*** PROVIDED ENTRIES Section Begins ***

Organism: Homo sapiens
Source: Gene Ontology annotations
Aspect: cellular component
Further genes annotated only to more specific terms: 651
Evidence codes: IEA electronic annotation

Genes annotated directly: located in, IEA (6):
TCHP, CFAP210, CFAP53, MNS1, ODF1, CFAP45

GO term: polymeric cytoskeletal fiber
A component of the cytoskeleton consisting of a homo or heteropolymeric fiber constructed from an indeterminate number of protein subunits.
Identifier: GO:0099513
Parent terms: is a supramolecular fiber; part of cytoskeleton
Child terms with annotated genes: outer dense fiber (7); microtubule (375); intermediate filament (165); actin filament (123)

*** PROVIDED ENTRIES Section Ends ***

Repeat exactly, and only, the lines of the records above, starting with the line that contains "Further genes annotated" and ending with the final line, both included.

Further genes annotated only to more specific terms: 651
Evidence codes: IEA electronic annotation

Genes annotated directly: located in, IEA (6):
TCHP, CFAP210, CFAP53, MNS1, ODF1, CFAP45

GO term: polymeric cytoskeletal fiber
A component of the cytoskeleton consisting of a homo or heteropolymeric fiber constructed from an indeterminate number of protein subunits.
Identifier: GO:0099513
Parent terms: is a supramolecular fiber; part of cytoskeleton
Child terms with annotated genes: outer dense fiber (7); microtubule (375); intermediate filament (165); actin filament (123)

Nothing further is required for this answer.